Jon De Lorraine@jon_delorraine
🔴CONTEXTE - L'AFFAIRE HENRY NOWAK (1/2)
Une vidéo choc a été rendue publique dans l’affaire Henry Nowak : les images des caméras-piétons de la police britannique montrent les tout derniers instants du jeune homme de 18 ans, agonisant dans la rue après avoir été poignardé.
Diffusées récemment par la famille et les autorités, ces images ont relancé avec force les questions sur les circonstances de sa mort et l’erreur fatale des forces de l’ordre.
Henry Nowak, étudiant britannique d’origine polonaise en première année de comptabilité et finance à l’université de Southampton, a été assassiné dans la nuit du 3 au 4 décembre 2025 à Portswood.
Il rentrait tranquillement d’une soirée avec ses coéquipiers de l’équipe de football universitaire. Quelques instants avant l’attaque, Henry filmait déjà sur Snapchat un homme armé d’un grand couteau de 21 cm (un shastar, lame bien plus grande qu’un simple kirpan cérémoniel sikh).

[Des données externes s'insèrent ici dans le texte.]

Pathway figure: Review of the Current Impact of Inhibitors of Apoptosis Proteins and Their Repression in Cancer
Paper: A Review of the Current Impact of Inhibitors of Apoptosis Proteins and Their Repression in Cancer. Pierina Cetraro, et al. Cancers (Basel). 2022 Apr;14(7):1671. PMC8996962, F2
Possible Homo sapiens genes, matched automatically to the figure's text: TRADD, TRAF2, CD40, TRAF3
Possible Mus musculus genes, matched automatically to the figure's text: Tradd, Traf2, Cd40, Traf3

Caption: Participation of cIAPs in NF-κB classical and alternative pathways. E3 ligase activity from IAPs’ RING domain allow the addition of Ub residues onto proteins involved in these signaling cascades. In the classical pathway, cIAPs have a positive regulatory function while they exhibit negative regulation in the alternative pathway. Abbreviations: NF-κB (nuclear factor kappa-light-chain-enhancer of activated B cells), TNF-α (tumor necrosis factor-α), RIPK (Receptor-interacting serine/threonine-protein kinase), TRADD (TNF Receptor Associated Death Domain), TRAF (TNF Receptor Associated Factor), cIAP (cellular-Inhibitor of Apoptosis Protein), LUBAC (Linear Ubiquitination Assembly Complex), IKK (IκB Kinase), NIK (NF-κB-inducing kinase), Ub (ubiquitin).
globoside IV3GalNAc-Gb4Cer (cpd41659) in ModelSEED biochemistry

formula C38H63N3O28R2, charge 0; SMILES *C(=O)N[C@@H](CO[C@@H]1O[C@H](CO)[C@@H](O[C@@H]2O[C@H](CO)[C@H](O[C@@H]3O[C@H](CO)[C@H](O)[C@H](O[C@@H]4O[C@H](CO)[C@H](O)[C@H](O[C@@H]5O[C@H](CO)[C@H](O)[C@H](O)[C@H]5NC(C)=O)[C@H]4NC(C)=O)[C@H]3O)[C@H](O)[C@H]2O)[C@H](O)[C@H]1O)[C@@H](*)O

Synonyms: alpha-D-GalpNAc-(1->3)-beta-D-GalpNAc-(1->3)-alpha-D-Galp-(1->4)-beta-D-Galp-(1->4)-beta-D-Glcp-(1<->1')-Cer

ChEBI 90400

Formed in:
- UDP-GalNAc + globoside Gb4Cer <=> UDP + H+ + globoside IV3GalNAc-Gb4Cer (rxn54122)
Consumed in:
- H2O + globoside IV3GalNAc-Gb4Cer <=> N-Acetyl-D-chondrosamine + globoside Gb4Cer (rxn52618)
MNXR94831: Aldehyde dehydrogenase 3 4 dihydroxyphenylacetaldehyde NAD

Reaction: NADH (MNXM10) + 2 H(+) (MNXM1) + 3,4-dihydroxyphenylacetate (MNXM645) = 3,4-dihydroxyphenylacetaldehyde (MNXM1401) + NAD(+) (MNXM8) + H2O (WATER)
Mass and charge balanced.
Compounds:
- NADH (MNXM10; chebi:57945), C21H27N7O14P2, charge -2, SMILES NC(=O)C1=CN([C@@H]2O[C@H](COP(=O)([O-])OP(=O)([O-])OC[C@H]3O[C@@H](N4C=NC5=C4N=CN=C5N)[C@H](O)[C@@H]3O)[C@@H](O)[C@H]2O)C=CC1
- H(+) (MNXM1; mnx:PROTON), H, charge 1, SMILES [H+]
- 3,4-dihydroxyphenylacetate (MNXM645; chebi:17612), C8H7O4, charge -1, SMILES O=C([O-])CC1=CC=C(O)C(O)=C1
- 3,4-dihydroxyphenylacetaldehyde (MNXM1401; chebi:27978), C8H8O3, charge 0, SMILES O=CCC1=CC=C(O)C(O)=C1
- NAD(+) (MNXM8; chebi:57540), C21H26N7O14P2, charge -1, SMILES NC(=O)C1=CC=C[N+]([C@@H]2O[C@H](COP(=O)([O-])OP(=O)([O-])OC[C@H]3O[C@@H](N4C=NC5=C4N=CN=C5N)[C@H](O)[C@@H]3O)[C@@H](O)[C@H]2O)=C1
- H2O (WATER; mnx:WATER), H2O, charge 0, SMILES [H]O[H]
EC numbers: 1.2.1.29 (aryl-aldehyde dehydrogenase); 1.2.1.3 (aldehyde dehydrogenase (NAD(+))); 1.2.1.39 (phenylacetaldehyde dehydrogenase); 1.2.1.5 (aldehyde dehydrogenase [NAD(P)(+)])

The same reaction in each source database:
- BiGG 34DHALDD (Aldehyde dehydrogenase 3 4 dihydroxyphenylacetaldehyde NAD): 2 H+ + Nicotinamide adenine dinucleotide - reduced + 3-4-Dihydroxyphenylacetate = H2O H2O + Nicotinamide adenine dinucleotide + 3,4-Dihydroxyphenylacetaldehyde
- KEGG R03300 (3,4-dihydroxyphenylacetaldehyde:NAD+ oxidoreductase): 3,4-Dihydroxyphenylacetaldehyde + NAD+ + H2O <=> 3,4-Dihydroxyphenylacetate + NADH + H+
- MetaCyc RXN6666-5: 3,4-dihydroxyphenylacetaldehyde + NAD+ + H2O => 2 H+ + (3,4-dihydroxyphenyl)acetate + NADH
- Rhea 69080: 3,4-dihydroxyphenylacetaldehyde + NAD(+) + H2O = 3,4-dihydroxyphenylacetate + NADH + 2 H(+)
- SABIO-RK 3118: NAD+ + H2O + 3,4-Dihydroxyphenylacetaldehyde = NADH + H+ + 3,4-Dihydroxyphenylacetate
- ModelSEED rxn02364 (3,4-Dihydroxyphenylacetaldehyde:NAD+ oxidoreductase; R03300): H2O + NAD + Protocatechuatealdehyde = NADH + 2 H+ + Homoprotocatechuate
- ModelSEED rxn28889 (RXN6666-5.m; 3,4-Dihydroxyphenylacetaldehyde:NAD+ oxidoreductase): H2O + NAD + Protocatechuatealdehyde = NADH + 2 H+ + Homoprotocatechuate
- VMH 34DHPLACOX: Water + Nicotinamide adenine dinucleotide + 3,4-Dihydroxyphenylacetaldehyde => 2 h + Nicotinamide adenine dinucleotide - reduced + (3,4-dihydroxyphenyl)acetate
MNXR122610: RXN-9056.c

Reaction: S-adenosyl-L-homocysteine + H(+) + 7-hydroxy-2',4',5'-trimethoxyisoflavone = S-adenosyl-L-methionine + 2',7-Dihydroxy-4',5'-dimethoxyisoflavone
Mass and charge balanced.

The same reaction in each source database:
- MetaCyc RXN-9056: S-adenosyl-L-methionine + 2',7-dihydroxy-4',5'-dimethoxyisoflavone => H+ + 7-hydroxy-2',4',5'-trimethoxyisoflavone + S-adenosyl-L-homocysteine
- ModelSEED rxn25334 (RXN-9056.c): S-Adenosyl-L-methionine + 2',7-dihydroxy-4',5'-dimethoxyisoflavone = S-Adenosyl-homocysteine + H+ + 7-Hydroxy-2',4',5'-trimethoxyisoflavone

La situation dégénère : Vickrum Digwa, 23 ans, le poursuit et le poignarde à cinq reprises – une blessure mortelle à la poitrine et d’autres aux jambes. Henry, perdant son sang, tente de fuir, escalade une clôture, appelle à l’aide et répète qu’il a été poignardé.

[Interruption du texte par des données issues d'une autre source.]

- Cadmium inhibits the reaction [[Medroxyprogesterone Acetate co-treated with Cyclic AMP] results in increased expression of PGR mRNA] (PMID 39892737)
- [Medroxyprogesterone Acetate co-treated with Cyclic AMP] results in increased expression of PGR mRNA (PMID 39892737)
- [PRKACB protein mutant form affects the susceptibility to Cyclic AMP] results in decreased stability of [PRKACB protein mutant form binds to PKIA protein] (PMID 29669941)
- PRKACB protein mutant form affects the susceptibility to Cyclic AMP (PMID 29669941)
- [PRKACB protein mutant form affects the susceptibility to Cyclic AMP] results in decreased stability of [PRKACB protein mutant form binds to PRKAR1A protein] (PMID 29669941)
- 2-hydroxyestradiol promotes the reaction [[Medroxyprogesterone Acetate co-treated with Cyclic AMP] results in increased expression of PRL mRNA] (PMID 32781018)
- 2-methyl-2H-pyrazole-3-carboxylic acid (2-methyl-4-o-tolylazophenyl)amide inhibits the reaction [Kynurenine promotes the reaction [[Medroxyprogesterone Acetate co-treated with Cyclic AMP] results in increased expression of PRL mRNA]] (PMID 32781018)
- 2-methyl-2H-pyrazole-3-carboxylic acid (2-methyl-4-o-tolylazophenyl)amide inhibits the reaction [[Medroxyprogesterone Acetate co-treated with Cyclic AMP] results in increased expression of PRL mRNA] (PMID 32781018)
- 2-methyl-2H-pyrazole-3-carboxylic acid (2-methyl-4-o-tolylazophenyl)amide inhibits the reaction [Tryptophan promotes the reaction [[Medroxyprogesterone Acetate co-treated with Cyclic AMP] results in increased expression of PRL mRNA]] (PMID 32781018)
- 4-hydroxyestradiol promotes the reaction [[Medroxyprogesterone Acetate co-treated with Cyclic AMP] results in increased expression of PRL mRNA] (PMID 32781018)
- Cadmium inhibits the reaction [[Medroxyprogesterone Acetate co-treated with Cyclic AMP] results in increased expression of PRL mRNA] (PMID 39892737)
- Cadmium inhibits the reaction [[Medroxyprogesterone Acetate co-treated with Cyclic AMP] results in increased expression of PRL protein] (PMID 39892737)
- Cannabidiol inhibits the reaction [[Medroxyprogesterone Acetate co-treated with Cyclic AMP] results in increased expression of PRL mRNA] (PMID 31953017)
- [Cyclic AMP co-treated with Estradiol co-treated with Progesterone] results in increased expression of PRL mRNA (PMID 32446389)
- Kynurenine promotes the reaction [[Medroxyprogesterone Acetate co-treated with Cyclic AMP] results in increased expression of PRL mRNA] (PMID 32781018)
- [Medroxyprogesterone Acetate co-treated with Cyclic AMP] results in increased expression of PRL mRNA (PMID 31953017, 32781018)
- [Medroxyprogesterone Acetate co-treated with Cyclic AMP] results in increased expression of PRL protein (PMID 39892737)
- Tryptophan promotes the reaction [[Medroxyprogesterone Acetate co-treated with Cyclic AMP] results in increased expression of PRL mRNA] (PMID 32781018)
- PROK1 protein affects the susceptibility to Cyclic AMP (PMID 21546446)
- [Dinoprostone results in increased activity of PTGER2 protein] which results in increased chemical synthesis of Cyclic AMP (PMID 23526216)
- nickel sulfate promotes the reaction [[Dinoprostone results in increased activity of PTGER2 protein] which results in increased chemical synthesis of Cyclic AMP] (PMID 23526216)
- [Dinoprostone results in increased activity of PTGER4 protein] which results in increased chemical synthesis of Cyclic AMP (PMID 23526216)
- nickel sulfate promotes the reaction [[Dinoprostone results in increased activity of PTGER4 protein] which results in increased chemical synthesis of Cyclic AMP] (PMID 23526216)
- [cicaprost results in increased activity of PTGIR protein] which results in increased abundance of Cyclic AMP (PMID 11895442)
- PTHLH protein results in increased abundance of Cyclic AMP (PMID 10600786)
- [Pentoxifylline results in increased abundance of Cyclic AMP] results in increased abundance of [RAP1B protein binds to Guanosine Triphosphate] (PMID 21693435)
- SLC22A8 protein affects the transport of Cyclic AMP (PMID 11306713)
- [Fructose results in increased abundance of Cyclic AMP] which results in increased stability of SLC2A5 mRNA (PMID 12820898)
- 2-(2-chloro-4-iodophenylamino)-N-cyclopropylmethoxy-3,4-difluorobenzamide inhibits the reaction [[[Colforsin co-treated with Rolipram] results in increased abundance of Cyclic AMP] which results in increased expression of SOCS3 protein] (PMID 23782265)
- [[Colforsin co-treated with Rolipram] results in increased abundance of Cyclic AMP] which results in increased expression of SOCS3 protein (PMID 23782265)
- dorsomorphin inhibits the reaction [[[Colforsin co-treated with Rolipram] results in increased abundance of Cyclic AMP] which results in increased expression of SOCS3 protein] (PMID 23782265)
- WNT5A protein affects the reaction [[Medroxyprogesterone Acetate results in increased abundance of Cyclic AMP] which results in increased expression of SOD2 mRNA] (PMID 20685861)
- [SST protein co-treated with SSTR2 protein] inhibits the reaction [Colforsin results in increased chemical synthesis of Cyclic AMP] (PMID 22056254)
- [64Cu-CB-TE2A-Y3-TATE co-treated with SSTR2 protein] inhibits the reaction [Colforsin results in increased chemical synthesis of Cyclic AMP] (PMID 22056254)
- [Octopamine results in increased activity of TAAR1 protein] which results in increased abundance of Cyclic AMP (PMID 19725810)
- [phenethylamine results in increased activity of TAAR1 protein] which results in increased abundance of Cyclic AMP (PMID 19725810)
- [tryptamine results in increased activity of TAAR1 protein] which results in increased abundance of Cyclic AMP (PMID 19725810)
- [Tyramine results in increased activity of TAAR1 protein] which results in increased abundance of Cyclic AMP (PMID 19725810)
- Cyclic AMP inhibits the reaction [Lipopolysaccharides results in increased expression of TNF protein] (PMID 23566200)
- bisphenol A inhibits the reaction [[TSHB protein results in increased activity of TSHR protein] which results in increased abundance of Cyclic AMP] (PMID 19766106)
- [Cobalt binds to dipyrido(3,2-a-2',3'-c)phenazine binds to N-(2-hydroxybenzyl)glycine analog] inhibits the reaction [TSHB protein results in increased abundance of Cyclic AMP] (PMID 21072367)
- Diethylstilbestrol inhibits the reaction [[TSHB protein results in increased activity of TSHR protein] which results in increased abundance of Cyclic AMP] (PMID 19766106)
- Estradiol inhibits the reaction [[TSHB protein results in increased activity of TSHR protein] which results in increased abundance of Cyclic AMP] (PMID 19766106)
- Resveratrol inhibits the reaction [[TSHB protein results in increased activity of TSHR protein] which results in increased abundance of Cyclic AMP] (PMID 19766106)
- TSHB protein inhibits the reaction [NCGC 00229600 inhibits the reaction [TSHR protein results in increased abundance of Cyclic AMP]] (PMID 21123444)
- TSHB protein results in increased abundance of Cyclic AMP (PMID 21072367)
- [TSHB protein results in increased activity of TSHR protein] which results in increased abundance of Cyclic AMP (PMID 19766106)
- NCGC 00229600 inhibits the reaction [TSHR protein results in increased abundance of Cyclic AMP] (PMID 21123444)
- TSHR protein results in increased abundance of Cyclic AMP (PMID 21123444)
- [VIP protein binds to VIPR2 protein] which results in increased abundance of Cyclic AMP (PMID 7733904)
- WNT5A protein affects the reaction [Medroxyprogesterone Acetate results in increased abundance of Cyclic AMP] (PMID 20685861)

Il s’effondre dans la rue, couvert de sang, en train de se noyer dans son propre sang.
C’est là que la vidéo des bodycams change tout et révèle qui a menti, et pourquoi la police a commis une erreur tragique. Digwa, l’agresseur, appelle la police et ment délibérément : il accuse Henry d’avoir lancé une agression raciale contre lui (un « mensonge vicieux » selon l’accusation au procès) et d’avoir commencé la bagarre.

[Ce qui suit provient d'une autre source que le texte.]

Participants:
- (2E,6E,10E,14E)-geranylfarnesyl diphosphate [all-trans-pentaprenyl diphosphate(3−)]: CHEBI:57907; formula C25H41O7P2, charge -3; SMILES CC(C)=CCC/C(C)=C/CC/C(C)=C/CC/C(C)=C/CC/C(C)=C/COP(=O)([O-])OP(=O)([O-])[O-]
- variecoladiene: CHEBI:230481; formula C25H40, charge 0; SMILES C=C(C)[C@H]1CC[C@@]2(C)CC[C@]3(C)C[C@H]4[C@@H](C)CC[C@H]4/C(C)=C\C[C@H]3[C@H]12
- diphosphate [diphosphate(3−)]: CHEBI:33019; formula HO7P2, charge -3; SMILES O=P([O-])([O-])OP(=O)([O-])O
Reaction SMILES (left to right): CC(C)=CCC/C(C)=C/CC/C(C)=C/CC/C(C)=C/CC/C(C)=C/COP(=O)([O-])OP(=O)([O-])[O-]>>[H][C@@]12C/C=C(/C)[C@]3([H])CC[C@H](C)[C@]3([H])C[C@@]1(C)CC[C@]1(C)CC[C@H](C(=C)C)[C@]12[H].O=P([O-])([O-])OP(=O)([O-])O
Status: approved, chemically balanced.

Enzymes curated in Swiss-Prot (1 proteins, 1 organisms):
- Aspergillus aculeatus (strain ATCC 16872 / CBS 172.66 / WB 5094): vrcA, Bifunctional sesterterpene synthase (A0A1L9WQI2; physiological direction left-to-right; experimental; PMID:38261827)

Literature: PMID:38261827

These participants make up RHEA:79687: (2E,6E,10E,14E)-geranylfarnesyl diphosphate = variecoladiene + diphosphate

Les policiers arrivent, croient cette version sans vérifier l’état évident de la victime (blessures visibles, sang partout, difficulté à respirer). Au lieu de lui porter secours immédiatement, ils traitent Henry comme le suspect : ils le menottent, le traînent sur le gravier, lui lisent ses droits et l’arrêtent formellement pour agression.
Henry, dans ses derniers instants, supplie à plusieurs reprises. Il dit neuf fois
« I can’t breathe »
(« Je ne peux pas respirer »)
et indique à quatre reprises (au moins) qu’il a été poignardé.
La réponse d’un officier ?
« I don’t think you have, mate »
(« Je ne pense pas que tu l’aies été, mon pote »).
Ce n’est qu’après son effondrement total que les menottes sont retirées et que les premiers soins commencent.
Trop tard : Henry meurt sur place, 67 minutes après l’attaque. L’autopsie confirme une hémorragie interne massive due à la lame profonde.
La famille conteste fermement cette intervention policière.
Le père d’Henry, Mark Nowak, a pris la parole de manière émouvante et déchirante devant le tribunal de Southampton Crown Court après la condamnation de l’assassin. Dans une déclaration poignante aux côtés de sa fille Olivia et de la mère de Henry, Lucy Walsh, il a déclaré : « Henry nous a dit neuf fois qu’il ne pouvait pas respirer. Il a dit qu’il avait été poignardé quatre fois.